On paper, the program — Debussy’s Iberia, Fauré’s Suite from Pélleas et Mélisande, Jennifer Higdon’s blue cathedral, and Mozart’s Piano Concerto No. 24 in C Minor, K. 491 — looked rather unremarkable: There were no surprises, no big symphonic works. Denève made all the difference. The conductor, who has been music director of the Royal Scottish National Orchestra since 2005, limned each work with vigor, refinement, and a keen facility for revealing the orchestra’s inner voices.

In Friday’s performance at Davies Symphony Hall, Denève, not surprisingly, made the strongest impression in the all-French second half. With his round spectacles and mop of curly hair, Denève looks a bit like Schubert, yet his podium style recalls the kind of exuberance Bay Area audiences recently witnessed from Gustavo Dudamel, large gestures and hair-tossing included. In stylistic terms, though, the conductor whom Denève most resembles is Charles Dutoit, a superb colorist for whom texture and transparency are paramount.

In the music of Denève’s countrymen, each work came across with uncommon beauty and clarity. He whipped up considerable fervor in Debussy’s Iberia, the swaggering showpiece from the composer’s Images pour Orchestre. Yet what I noted was the care with which he brought each section’s contributions to the fore — the boastful brass, the swaying cellos, the jaunty clarinets — and, shaping each with a masterful hand, integrated them in the larger sound world.

If Fauré’s suite sounded a tad pale in comparison, blame not the conductor or this orchestra. Denève let the performance blossom organically, lavishing attention on the smallest details. The string sound was delicate, beguiling; the famous flute solo of the “Sicilienne” movement, played with lithe, silvery tone by Timothy Day, was especially lovely. (Pairing these works, of course, amounts to a clever feat of musical logrolling; Fauré, who exerted a major influence on Debussy, undertook the incidental music for a London production of Maurice Maeterlinck’s play only after Debussy was offered the assignment and declined, believing that the play might be fertile material for an opera — and the rest, as they say, is history.)

Refined, Beautiful Playing

Denève also achieved radiant results with Higdon’s blue cathedral which opened the program.
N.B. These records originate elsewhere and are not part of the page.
Fatty acids biosynthesis in Rouxiella chamberiensis DSM 28324

Genome GCF_026967475.1 (Gammaproteobacteria); 14 of 15 orthologous groups present.

- AccA, Acetyl-CoA carboxylase alpha subunit (COG0825; EC 6.4.1.2): O1V66_RS21610 (WP_045049445.1, 319 aa)
  hydrogencarbonate + acetyl-CoA + ATP = malonyl-CoA + ADP + phosphate + H(+)
- AccB, Biotin carboxyl carrier protein (COG0511): O1V66_RS07505 (WP_045047779.1, 144 aa), O1V66_RS15395 (WP_045048311.1, 153 aa)
- AccC, Biotin carboxylase (COG0439; EC 6.3.4.14): O1V66_RS03360 (WP_269128085.1, 287 aa), O1V66_RS15400 (WP_045048310.1, 447 aa)
  N(6)-biotinyl-L-lysyl-[protein] + hydrogencarbonate + ATP = N(6)-carboxybiotinyl-L-lysyl-[protein] + ADP + phosphate + H(+)
- AccD, Acetyl-CoA carboxylase beta subunit (COG0777; EC 6.4.1.2): O1V66_RS02010 (WP_045047403.1, 305 aa)
  hydrogencarbonate + acetyl-CoA + ATP = malonyl-CoA + ADP + phosphate + H(+)
- FabD, Malonyl CoA-acyl carrier protein transacylase (COG0331; EC 2.3.1.39): O1V66_RS08055 (WP_072045079.1, 617 aa), O1V66_RS10505 (WP_045046470.1, 309 aa)
  holo-[ACP] + malonyl-CoA = malonyl-[ACP] + CoA
- FabH, 3-oxoacyl-[acyl-carrier-protein] synthase III (COG0332; EC 2.3.1.41;EC 2.3.1.180): O1V66_RS10510 (WP_045046469.1, 317 aa)
  a fatty acyl-[ACP] + malonyl-[ACP] + H(+) = a 3-oxoacyl-[ACP] + holo-[ACP] + CO2; malonyl-[ACP] + acetyl-CoA + H(+) = 3-oxobutanoyl-[ACP] + CO2 + CoA
- FabG, 3-oxoacyl-[acyl-carrier-protein] reductase (COG1028; EC 1.1.1.100): O1V66_RS02530 (WP_045047310.1, 249 aa), O1V66_RS02560 (WP_045047306.1, 250 aa), O1V66_RS02605 (WP_045047298.1, 249 aa), O1V66_RS02760 (WP_045047273.1, 254 aa), O1V66_RS02985 (WP_045047232.1, 236 aa), O1V66_RS03545 (WP_045047152.1, 259 aa), O1V66_RS03670 (WP_045047134.1, 261 aa), O1V66_RS04405 (WP_045047005.1, 198 aa), O1V66_RS04695 (WP_269128331.1, 214 aa), O1V66_RS04705 (WP_045046953.1, 248 aa), O1V66_RS04920 (WP_045046911.1, 255 aa), O1V66_RS04970 (WP_206540480.1, 242 aa), O1V66_RS05110 (WP_045048170.1, 225 aa), O1V66_RS07445 (WP_045047790.1, 249 aa), O1V66_RS07990 (WP_045047699.1, 266 aa), O1V66_RS08080 (WP_269128342.1, 4653 aa), O1V66_RS08335 (WP_045047642.1, 151 aa), O1V66_RS09260 (WP_045046679.1, 253 aa), O1V66_RS09995 (WP_045046559.1, 253 aa), O1V66_RS10500 (WP_045046471.1, 244 aa), O1V66_RS15515 (WP_045048290.1, 248 aa), O1V66_RS16070 (WP_045049737.1, 254 aa), O1V66_RS18125 (WP_045048748.1, 252 aa), O1V66_RS19220 (WP_045048953.1, 252 aa), O1V66_RS20495 (WP_045049159.1, 302 aa), O1V66_RS20880 (WP_045049574.1, 248 aa)
  a (3R)-hydroxyacyl-[ACP] + NADP(+) = a 3-oxoacyl-[ACP] + NADPH + H(+)
- FabA, 3-hydroxymyristoyl/3-hydroxydecanoyl-[acyl carrier protein] dehydratase (COG0764; EC 4.2.1.59): O1V66_RS11015 (WP_045046391.1, 172 aa), O1V66_RS21585 (WP_072045121.1, 161 aa)
  a (3R)-hydroxyacyl-[ACP] = a (2E)-enoyl-[ACP] + H2O
- FabB, 3-oxoacyl-[acyl-carrier-protein] synthase (COG0304; EC 2.3.1.41): O1V66_RS01945 (WP_269128053.1, 406 aa), O1V66_RS10490 (WP_072045045.1, 413 aa)
  a fatty acyl-[ACP] + malonyl-[ACP] + H(+) = a 3-oxoacyl-[ACP] + holo-[ACP] + CO2
- PaaJ, Acetyl-CoA acetyltransferase (COG0183; EC 2.3.1.9): O1V66_RS01895 (WP_045047422.1, 437 aa), O1V66_RS15985 (WP_045049721.1, 387 aa)
  2 acetyl-CoA = acetoacetyl-CoA + CoA
- FadB, 3-hydroxyacyl-CoA dehydrogenase (COG1250; EC 1.1.1.35): O1V66_RS15980 (WP_045049720.1, 728 aa)
  a (3S)-3-hydroxyacyl-CoA + NAD(+) = a 3-oxoacyl-CoA + NADH + H(+)
- CaiD, Enoyl-CoA hydratase/carnithine racemase (COG1024; EC 4.2.1.17;EC 4.2.1.149): O1V66_RS03755 (WP_082050968.1, 268 aa), O1V66_RS15980 (WP_045049720.1, 728 aa)
  (1) a 4-saturated-(3S)-3-hydroxyacyl-CoA = a (3E)-enoyl-CoA + H2O. (2) a (3S)-3-hydroxyacyl-CoA = a (2E)-enoyl-CoA + H2O; (R)-carnitinyl-CoA = crotonobetainyl-CoA + H2O
- CaiA, Acyl-CoA dehydrogenase (COG1960; EC 1.3.99.-): O1V66_RS08595 (WP_045046801.1, 401 aa), O1V66_RS08600 (WP_045046800.1, 405 aa), O1V66_RS08605 (WP_045046799.1, 403 aa), O1V66_RS19410 (WP_045048984.1, 543 aa)
- AcpP, Acyl carrier protein (COG0236): O1V66_RS08060 (WP_045047689.1, 89 aa), O1V66_RS08080 (WP_269128342.1, 4653 aa), O1V66_RS10495 (WP_009637825.1, 78 aa)
Not found in this genome: FabI (COG0623)
- FabG, 3-oxoacyl-[acyl-carrier-protein] reductase (COG1028; EC 1.1.1.100): RHA1_RS00735 (WP_011593460.1, 228 aa), RHA1_RS01190 (WP_011593533.1, 276 aa), RHA1_RS01225 (WP_011593541.1, 298 aa), RHA1_RS01485 (WP_009472855.1, 252 aa), RHA1_RS01835 (WP_011593643.1, 263 aa), RHA1_RS01855 (WP_011593647.1, 274 aa), RHA1_RS01880 (WP_011593652.1, 293 aa), RHA1_RS01935 (WP_011593664.1, 273 aa), RHA1_RS01990 (WP_011593675.1, 275 aa), RHA1_RS02000 (WP_011593677.1, 246 aa), RHA1_RS03800 (WP_016880725.1, 248 aa), RHA1_RS04385 (WP_011594123.1, 267 aa), RHA1_RS07270 (WP_011594483.1, 262 aa), RHA1_RS07290 (WP_009474191.1, 253 aa), RHA1_RS07300 (WP_011594486.1, 260 aa), RHA1_RS07395 (WP_011594501.1, 262 aa), RHA1_RS07875 (WP_011594571.1, 247 aa), RHA1_RS08020 (WP_011594593.1, 242 aa), RHA1_RS09015 (WP_011594773.1, 230 aa), RHA1_RS09145 (WP_009474584.1, 258 aa), RHA1_RS09150 (WP_011594799.1, 263 aa), RHA1_RS09935 (WP_011594895.1, 254 aa), RHA1_RS10405 (WP_011594950.1, 278 aa), RHA1_RS11195 (WP_009474961.1, 254 aa), RHA1_RS11425 (WP_009475008.1, 252 aa), RHA1_RS11445 (WP_005251443.1, 253 aa), RHA1_RS11665 (WP_009475050.1, 264 aa), RHA1_RS12115 (WP_011595206.1, 253 aa), RHA1_RS12125 (WP_011595208.1, 276 aa), RHA1_RS12130 (WP_011595209.1, 266 aa), RHA1_RS12715 (WP_041811392.1, 263 aa), RHA1_RS12860 (WP_011595334.1, 244 aa), RHA1_RS13020 (WP_011595369.1, 257 aa), RHA1_RS13120 (WP_011595395.1, 260 aa), RHA1_RS13270 (WP_011595424.1, 254 aa), RHA1_RS13280 (WP_011595426.1, 252 aa), RHA1_RS13325 (WP_011595435.1, 243 aa), RHA1_RS13335 (WP_011595437.1, 253 aa), RHA1_RS13855 (WP_011595533.1, 246 aa), RHA1_RS14150 (WP_011595584.1, 238 aa), RHA1_RS14180 (WP_011595591.1, 250 aa), RHA1_RS14630 (WP_011595681.1, 267 aa), RHA1_RS14735 (WP_011595697.1, 247 aa), RHA1_RS15610 (WP_007298644.1, 249 aa), RHA1_RS15615 (WP_007298645.1, 266 aa), RHA1_RS15990 (WP_011595948.1, 257 aa), RHA1_RS16455 (WP_011596033.1, 253 aa), RHA1_RS17530 (WP_237726919.1, 295 aa), RHA1_RS18495 (WP_011596370.1, 282 aa), RHA1_RS18630 (WP_009476932.1, 257 aa), RHA1_RS19180 (WP_005264856.1, 253 aa), RHA1_RS19310 (WP_009477066.1, 249 aa), RHA1_RS19315 (WP_009477067.1, 260 aa), RHA1_RS19430 (WP_011596523.1, 255 aa), RHA1_RS19895 (WP_011596586.1, 679 aa), RHA1_RS20120 (WP_009477206.1, 255 aa), RHA1_RS20215 (WP_011596638.1, 264 aa), RHA1_RS20570 (WP_011596689.1, 3527 aa), RHA1_RS22370 (WP_050787511.1, 283 aa), RHA1_RS22420 (WP_011596964.1, 267 aa), RHA1_RS22705 (WP_011597006.1, 260 aa), RHA1_RS22710 (WP_011597007.1, 304 aa), RHA1_RS22750 (WP_009477729.1, 250 aa), RHA1_RS22760 (WP_011597014.1, 296 aa), RHA1_RS22915 (WP_011597038.1, 305 aa), RHA1_RS23210 (WP_009477826.1, 253 aa), RHA1_RS23215 (WP_011597084.1, 253 aa), RHA1_RS23250 (WP_011597089.1, 254 aa), RHA1_RS23265 (WP_011597091.1, 259 aa), RHA1_RS23295 (WP_011597097.1, 265 aa), RHA1_RS23325 (WP_011597103.1, 250 aa), RHA1_RS23895 (WP_011597183.1, 260 aa), RHA1_RS23940 (WP_050787514.1, 254 aa), RHA1_RS24760 (WP_009478098.1, 289 aa), RHA1_RS25075 (WP_011597357.1, 303 aa), RHA1_RS25440 (WP_011597408.1, 448 aa), RHA1_RS25815 (WP_011597476.1, 259 aa), RHA1_RS25880 (WP_011597491.1, 261 aa), RHA1_RS26335 (WP_237726949.1, 281 aa), RHA1_RS26380 (WP_011597593.1, 258 aa), RHA1_RS26425 (WP_011597603.1, 249 aa), RHA1_RS27120 (WP_011597727.1, 300 aa), RHA1_RS27895 (WP_041812131.1, 276 aa), RHA1_RS28260 (WP_011597898.1, 277 aa), RHA1_RS28265 (WP_011597899.1, 247 aa), RHA1_RS28270 (WP_011597900.1, 311 aa), RHA1_RS28360 (WP_009479055.1, 261 aa), RHA1_RS28470 (WP_011597935.1, 257 aa), RHA1_RS28475 (WP_011597936.1, 253 aa), RHA1_RS29695 (WP_011598112.1, 270 aa), RHA1_RS31055 (WP_011598278.1, 276 aa), RHA1_RS32450 (WP_011598468.1, 275 aa), RHA1_RS34185 (WP_011598725.1, 278 aa), RHA1_RS34970 (WP_011598871.1, 285 aa), RHA1_RS35210 (WP_005241843.1, 249 aa), RHA1_RS35860 (WP_011598996.1, 271 aa), RHA1_RS36400 (WP_011599100.1, 268 aa), RHA1_RS36610 (WP_011599136.1, 270 aa), RHA1_RS36630 (WP_011599137.1, 269 aa), RHA1_RS37715 (WP_007296152.1, 253 aa), RHA1_RS37720 (WP_007296151.1, 253 aa), RHA1_RS37785 (WP_237720359.1, 278 aa), RHA1_RS37945 (WP_007296684.1, 266 aa), RHA1_RS37970 (WP_011599303.1, 260 aa), RHA1_RS37990 (WP_011599305.1, 241 aa), RHA1_RS38545 (WP_007299729.1, 242 aa), RHA1_RS38550 (WP_011599373.1, 258 aa), RHA1_RS38555 (WP_007299731.1, 280 aa), RHA1_RS39985 (WP_011599697.1, 275 aa), RHA1_RS40005 (WP_011599703.1, 301 aa), RHA1_RS40220 (WP_011599752.1, 252 aa), RHA1_RS40245 (WP_081437587.1, 193 aa), RHA1_RS40435 (WP_011599799.1, 281 aa), RHA1_RS40440 (WP_011599800.1, 278 aa), RHA1_RS41345 (WP_011599988.1, 270 aa), RHA1_RS41570 (WP_011600037.1, 265 aa), RHA1_RS41575 (WP_011600038.1, 265 aa), RHA1_RS41805 (WP_011600063.1, 289 aa), RHA1_RS41965 (WP_011600099.1, 287 aa), RHA1_RS42110 (WP_011600125.1, 289 aa), RHA1_RS42205 (WP_011600143.1, 255 aa), RHA1_RS42255 (WP_011600152.1, 286 aa), RHA1_RS42390 (WP_011600184.1, 252 aa), RHA1_RS42940 (WP_011600300.1, 262 aa), RHA1_RS43040 (WP_011600319.1, 275 aa), RHA1_RS43550 (WP_011600436.1, 301 aa), RHA1_RS43585 (WP_011600443.1, 272 aa), RHA1_RS43635 (WP_011600454.1, 249 aa), RHA1_RS45575 (WP_011593775.1, 134 aa), RHA1_RS49215 (WP_029538294.1, 81 aa), RHA1_RS50010 (WP_148228493.1, 67 aa), RHA1_RS51380 (WP_272942747.1, 176 aa), RHA1_RS52325 (WP_272942772.1, 176 aa)
- FabI, Enoyl-[acyl-carrier-protein] reductase (COG0623; EC 1.3.1.9): RHA1_RS35215 (WP_005241845.1, 265 aa)
- FabB, 3-oxoacyl-[acyl-carrier-protein] synthase (COG0304; EC 2.3.1.41): RHA1_RS05815 (WP_005247840.1, 416 aa), RHA1_RS06915 (WP_050787256.1, 3107 aa)
Fatty acids biosynthesis in Lutibacter profundi LP1

Genome GCF_001543325.1 (Bacteroidota); 14 of 15 orthologous groups present.

- AccA, Acetyl-CoA carboxylase alpha subunit (COG0825; EC 6.4.1.2): Lupro_RS04355 (WP_068206620.1, 317 aa)
  hydrogencarbonate + acetyl-CoA + ATP = malonyl-CoA + ADP + phosphate + H(+)
- AccB, Biotin carboxyl carrier protein (COG0511): Lupro_RS10255 (WP_068209711.1, 158 aa), Lupro_RS11790 (WP_068210573.1, 161 aa)
- AccD, Acetyl-CoA carboxylase beta subunit (COG0777; EC 6.4.1.2): Lupro_RS11210 (WP_068210274.1, 286 aa)
  hydrogencarbonate + acetyl-CoA + ATP = malonyl-CoA + ADP + phosphate + H(+)
- FabD, Malonyl CoA-acyl carrier protein transacylase (COG0331; EC 2.3.1.39): Lupro_RS10820 (WP_068210039.1, 293 aa)
  holo-[ACP] + malonyl-CoA = malonyl-[ACP] + CoA
- FabH, 3-oxoacyl-[acyl-carrier-protein] synthase III (COG0332; EC 2.3.1.41;EC 2.3.1.180): Lupro_RS04805 (WP_068206771.1, 335 aa), Lupro_RS10250 (WP_068209708.1, 330 aa), Lupro_RS12310 (WP_068210849.1, 357 aa)
  a fatty acyl-[ACP] + malonyl-[ACP] + H(+) = a 3-oxoacyl-[ACP] + holo-[ACP] + CO2; malonyl-[ACP] + acetyl-CoA + H(+) = 3-oxobutanoyl-[ACP] + CO2 + CoA
- FabG, 3-oxoacyl-[acyl-carrier-protein] reductase (COG1028; EC 1.1.1.100): Lupro_RS00420 (WP_068205536.1, 293 aa), Lupro_RS01700 (WP_068205763.1, 248 aa), Lupro_RS04020 (WP_068206507.1, 243 aa)
  a (3R)-hydroxyacyl-[ACP] + NADP(+) = a 3-oxoacyl-[ACP] + NADPH + H(+)
- FabA, 3-hydroxymyristoyl/3-hydroxydecanoyl-[acyl carrier protein] dehydratase (COG0764; EC 4.2.1.59): Lupro_RS01670 (WP_068205757.1, 465 aa)
  a (3R)-hydroxyacyl-[ACP] = a (2E)-enoyl-[ACP] + H2O
- FabI, Enoyl-[acyl-carrier-protein] reductase (COG0623; EC 1.3.1.9): Lupro_RS00205 (WP_068205497.1, 286 aa)
  a 2,3-saturated acyl-[ACP] + NAD(+) = a (2E)-enoyl-[ACP] + NADH + H(+)
- FabB, 3-oxoacyl-[acyl-carrier-protein] synthase (COG0304; EC 2.3.1.41): Lupro_RS09300 (WP_068209178.1, 416 aa)
  a fatty acyl-[ACP] + malonyl-[ACP] + H(+) = a 3-oxoacyl-[ACP] + holo-[ACP] + CO2
- PaaJ, Acetyl-CoA acetyltransferase (COG0183; EC 2.3.1.9): Lupro_RS00255 (WP_068205506.1, 391 aa), Lupro_RS12880 (WP_068211152.1, 394 aa)
  2 acetyl-CoA = acetoacetyl-CoA + CoA
- FadB, 3-hydroxyacyl-CoA dehydrogenase (COG1250; EC 1.1.1.35): Lupro_RS01225 (WP_068205679.1, 295 aa), Lupro_RS12890 (WP_068211158.1, 799 aa)
  a (3S)-3-hydroxyacyl-CoA + NAD(+) = a 3-oxoacyl-CoA + NADH + H(+)
- CaiD, Enoyl-CoA hydratase/carnithine racemase (COG1024; EC 4.2.1.17;EC 4.2.1.149): Lupro_RS07570 (WP_068208171.1, 258 aa), Lupro_RS08920 (WP_068208959.1, 251 aa), Lupro_RS12890 (WP_068211158.1, 799 aa)
  (1) a 4-saturated-(3S)-3-hydroxyacyl-CoA = a (3E)-enoyl-CoA + H2O. (2) a (3S)-3-hydroxyacyl-CoA = a (2E)-enoyl-CoA + H2O; (R)-carnitinyl-CoA = crotonobetainyl-CoA + H2O
- CaiA, Acyl-CoA dehydrogenase (COG1960; EC 1.3.99.-): Lupro_RS00220 (WP_068205500.1, 575 aa), Lupro_RS04490 (WP_068206660.1, 388 aa), Lupro_RS08750 (WP_068208852.1, 392 aa), Lupro_RS12140 (WP_068210755.1, 380 aa), Lupro_RS12875 (WP_068211149.1, 597 aa)
- AcpP, Acyl carrier protein (COG0236): Lupro_RS09305 (WP_068209181.1, 78 aa)
Not found in this genome: AccC (COG0439)
Fatty acids biosynthesis in Picosynechococcus sp. PCC 7002

Genome GCF_000019485.1 (Cyanobacteriota); 12 of 15 orthologous groups present.

- AccA, Acetyl-CoA carboxylase alpha subunit (COG0825; EC 6.4.1.2): SYNPCC7002_RS12115 (WP_012308039.1, 325 aa)
- AccB, Biotin carboxyl carrier protein (COG0511): SYNPCC7002_RS00265 (WP_012305693.1, 165 aa)
- AccC, Biotin carboxylase (COG0439; EC 6.3.4.14): SYNPCC7002_RS12735 (WP_012308163.1, 514 aa)
- AccD, Acetyl-CoA carboxylase beta subunit (COG0777; EC 6.4.1.2): SYNPCC7002_RS00295 (WP_012305699.1, 319 aa)
- FabD, Malonyl CoA-acyl carrier protein transacylase (COG0331; EC 2.3.1.39): SYNPCC7002_RS12690 (WP_012308154.1, 292 aa)
- FabH, 3-oxoacyl-[acyl-carrier-protein] synthase III (COG0332; EC 2.3.1.41;EC 2.3.1.180): SYNPCC7002_RS02610 (WP_012306156.1, 334 aa)
- FabG, 3-oxoacyl-[acyl-carrier-protein] reductase (COG1028; EC 1.1.1.100): SYNPCC7002_RS01520 (WP_012305942.1, 245 aa), SYNPCC7002_RS01865 (WP_012306011.1, 245 aa), SYNPCC7002_RS05850 (WP_012306795.1, 2720 aa), SYNPCC7002_RS11730 (WP_012307963.1, 254 aa), SYNPCC7002_RS12495 (WP_012308115.1, 408 aa), SYNPCC7002_RS12840 (WP_012308185.1, 657 aa)
- FabA, 3-hydroxymyristoyl/3-hydroxydecanoyl-[acyl carrier protein] dehydratase (COG0764; EC 4.2.1.59): SYNPCC7002_RS00355 (WP_012305711.1, 155 aa)
- FabI, Enoyl-[acyl-carrier-protein] reductase (COG0623; EC 1.3.1.9): SYNPCC7002_RS08395 (WP_012307288.1, 258 aa)
- FabB, 3-oxoacyl-[acyl-carrier-protein] synthase (COG0304; EC 2.3.1.41): SYNPCC7002_RS05000 (WP_041443806.1, 377 aa), SYNPCC7002_RS05100 (WP_012306650.1, 418 aa)
- CaiA, Acyl-CoA dehydrogenase (COG1960; EC 1.3.99.-): SYNPCC7002_RS16470 (WP_012307836.1, 366 aa)
- AcpP, Acyl carrier protein (COG0236): SYNPCC7002_RS05105 (WP_012306651.1, 81 aa), SYNPCC7002_RS05850 (WP_012306795.1, 2720 aa), SYNPCC7002_RS09885 (WP_041443562.1, 1092 aa)
Not found in this genome: PaaJ (COG0183), FadB (COG1250), CaiD (COG1024)
Organism: Nanchangia anserum C64, genome GCF_015240065.1 (Actinomycetota); 2 of 15 orthologous groups of one pathway present.

- FabD, Malonyl CoA-acyl carrier protein transacylase (COG0331; EC 2.3.1.39): H8R18_RS09395 (WP_265087418.1, 517 aa)
  holo-[ACP] + malonyl-CoA = malonyl-[ACP] + CoA
- FabB, 3-oxoacyl-[acyl-carrier-protein] synthase (COG0304; EC 2.3.1.41): H8R18_RS09400 (WP_227712805.1, 781 aa)
  a fatty acyl-[ACP] + malonyl-[ACP] + H(+) = a 3-oxoacyl-[ACP] + holo-[ACP] + CO2
Not found in this genome: AccA (COG0825), AccB (COG0511), AccC (COG0439), AccD (COG0777), FabH (COG0332), FabG (COG1028), FabA (COG0764), FabI (COG0623), PaaJ (COG0183), FadB (COG1250), CaiD (COG1024), CaiA (COG1960), AcpP (COG0236)

Pathway or system: Fatty acids biosynthesis.
Organism: Physcomitrium patens
Source: MapMan bin assignment (PLAZA 5.0)

Genes assigned to this bin (3):
- LOC112284754 (methionine gamma-lyase)
- LOC112290680 (methionine gamma-lyase)
- Pp3c3_14200

MapMan bin: Amino acid metabolism > biosynthesis > aspartate family > aspartate-derived amino acids > isoleucine > methionine gamma-lyase
Identifier: 4.1.2.2.8.2
Parent terms: is a Amino acid metabolism > biosynthesis > aspartate family > aspartate-derived amino acids > isoleucine
# Cytoskeleton organisation > microtubular network > microtubule Tubulin heterodimer formation > Augmin gamma-Tubulin Ring Complex recruiting complex > component AUG4

Organism: Helianthus annuus
Source: MapMan bin assignment (PLAZA 5.0)

Genes assigned to this bin (2):
- HanXRQChr03g0076481
- HanXRQChr05g0134351

Identifier: 20.1.2.2.4
Parent terms: is a Cytoskeleton organisation > microtubular network > microtubule Tubulin heterodimer formation > Augmin gamma-Tubulin Ring Complex recruiting complex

The Philadelphia-based composer, who wrote the piece in 1999 on commission for the 75th anniversary of the Curtis Institute of Music, has often been compared to Barber and Copland. But Denève drew inspiration for the work from his mastery of the program’s French music, making it seem a natural descendant of Fauré and Debussy. I’ve heard Higdon’s score in other settings, though never played with such beauty and refinement. The soft chiming of bells that opened Friday’s performance; the open intervals of the low strings that followed close behind; the interplay between flute, clarinet, and solo violin — all were gracefully articulated.

In the middle section, the music grows denser, more active, but it’s in the final pages, rung to a close with the tolling sound of a prepared piano, that Higdon achieves a sense of timelessness. Denève conducted it like a benediction. These concerts represented the first S.F. Symphony performances of blue cathedral, and the conductor ushered it into the orchestra’s repertoire with admirable sensitivity.

In between, there was Mozart’s Piano Concerto No. 24, with Piotr Anderszewski as soloist. Under Denève’s direction, the Polish pianist gave a graceful, elegant performance. Neither the conductor nor his soloist tried to artificially brighten this essentially dark-hued work, though Anderszewski’s deft passagework in the outer movements was dazzling. Still, Mozart’s slow movement tells the tale. Chirping woodwinds and that insistent little tune for violins aside, the music is quietly somber, and Denève, always mindful of balances, applied painterly dabs of color to brilliant effect.